De Sarkozy à Aubry, les politiques ne manquent aucune occasion de rappeler que l’État est venu au secours des banques. 
A droite on fustige l’ingratitude des banquiers, à gauche on réclame la même générosité pour les entreprises et le bon peuple.

De Naulleau à Calvi, les commentateurs télé reprennent le leitmotiv pour appuyer leurs analyses. 
On peut regretter que ces journalistes ne cherchent pas à être bien informés.

Mais que penser des politiques qui nous trompent ? Sont-ils eux aussi mal informés ?

Comme je ne sollicite aucun suffrage et que je ne tire aucun profit de mes écrits,   je peux dire la vérité.          Veritas veritatis et omnia veritas.

Depuis le début de la crise de 2008, il est de bon ton de critiquer les banques et de s’insurger contre l’État qui les a secourues avec l’argent du contribuable. En réalité l’État français n’a pas secouru ni cherché à aider les banques, il a seulement voulu contourner sa propre réglementation qui leur interdisait d’accorder des crédits !

En effet, pendant la crise, la réglementation a provoqué un étranglement des crédits aux conséquences jugées intolérables par l’État.
Il était donc urgent que l’État corrige cette situation, faute de quoi l’économie toute entière auraient été paralysée.

Comme la banque prête l’argent de ses clients, cette réglementation utile a pour but de protéger l’argent de ces clients d’une éventuelle faillite de la banque.
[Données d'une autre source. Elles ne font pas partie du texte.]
Paper: PMC5802172
Source: Rummagene, which extracts columns of genes from supplementary tables. Genes are given as human symbols even where the study used another organism, and not in the table's order.

Column: mmr-17-03-3667.nxml--Gene
Caption: DEGs and four downregulated DEGs were identified with high co-citation levels (Fig. 3 and **Table II**)  Results of literature-associated mining of differentially expressed genesBIRC5AURKAAURKBINCENPLAMA3BMP1SLC22A4PDZD3
Genes (8): AURKA AURKB BIRC5 BMP1 INCENP LAMA3 NHERF4 SLC22A4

Ainsi, les pertes liées aux mauvais crédits sont toujours supportées par la seule banque sans risque pour ses clients.

L’État a donc agi pour permettre aux banques d’augmenter les crédits qu’elles sont autorisées d’accorder mais sans remettre en cause la protection de nos avoirs bancaires.

Comment cette réglementation fonctionne-t-elle et pourquoi a-t-elle paralysé le système bancaire ?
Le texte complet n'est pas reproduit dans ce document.